Election day is not far away. This is a prayer service that we will be praying at Victory Noll on November 3rd. From your own homes, we invite all to join us in this prayer on that day.  Please also check out this statement signed by the Leadership Conference of Women Religious along with many other Heads of Washington Offices, calling for election integrity. 

Sr. Beatrice Haines, OLVM Social Justice Promoter


 

ELECTION DAY PRAYER



Introduction


Welcome to our Prayer for the World on this most important election day. I invite us in this prayer to join in an act of hope, that change is possible, that love is possible. And let us pray for the soul of our nation and for the strength and courage to recommit our hearts and hands to building a more perfect union. In the words of Martin Luther King, building a more perfect union means "creating a Beloved Community, ..."the love of God operating in the human heart."


Mantra: Confitemini Domino quoniam bonus. Confitemini Domino. Alleluia. (Trust in God, who alone is all Good.) Songs and Prayers from Taize


Reading


And so we join in an act of hope today, that change is possible, that love is possible. I would like to share a quote from Barak Obama's book, The Audacity of Hope.

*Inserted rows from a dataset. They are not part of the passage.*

A biochemical reaction

[Equation]
(2S,3S)-Flavan-3-ol + 2 NADP+ <=> Anthocyanidin with a 3-hydroxy group + 2 NADPH + H+

[Compounds]
* NADPH (C00005, C21H30N7O17P3)
* NADP+ (C00006, C21H29N7O17P3)
* H+ (C00080, H)
* (2S,3S)-Flavan-3-ol (C21380, C15H14O2)
* Anthocyanidin with a 3-hydroxy group (C21381, C15H11O2)

[Substrate-product pairs]
* (2S,3S)-Flavan-3-ol / Anthocyanidin with a 3-hydroxy group (RC01553)

This reaction is (2S)-flavan-3-ol:NADP+ oxidoreductase.
KEGG reaction R11427

[Enzymes]
* anthocyanidin reductase [(2S)-flavan-3-ol-forming] (EC 1.3.1.112)

[Cross-references]
* RHEA: 51423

Hope is not blind optimism. It's ignoring the enormity of the task ahead or the roadblocks that stand in our path. It's not sitting on the sidelines or shirking from a fight. Hope is that thing inside us that insists, despite all evidence to the contrary, that something better awaits us if we have the courage to reach for it and to work for it, and to fight for it. Hope is the belief that destiny will not be written for us, but by us, by the men and women who are not content to settle for the world as it is, who have the courage to remake the world as it should be.


Bishop Robert W. McElroy, San Diego Diocese: In the closing remarks of his address to Congress in 2015, Pope Francis said a nation is great when it defends liberty as Abraham Lincoln did, when it seeks equality as Martin Luther King did, and when it strives for justice for the oppressed as Dorothy Day did. Let us pray that our nation moves toward such greatness in this election year.


Silent prayer


That all those who are working at the polls and all those that are going to the polls to vote, may be safe, we pray: Hear us, O God.


That we may increase our hope, love and courage, as we continue to build the beloved community no matter the results of the election, we pray:


That all who serve in our national and local governments, may commit themselves to building a more perfect union, we pray:


For reconciliation among families and friends, may we learn to love each other not despite but because of our differences and may we focus fully on the work that continues beyond this election--the work of building God's beloved community, we pray:


That those most affected by the choices we make, those who are made poor, those seeking safety in our land, those who are ill or without homes, those without food or meaningful work, and all whose lives are undervalued, that all these may find welcome in our hearts and in our country, we pray:


Silent Prayer


Mantra: Confitemini Domino quoniam bonus. Confitemini Domino. Alleluia. (Trust in God, who alone is all Good.)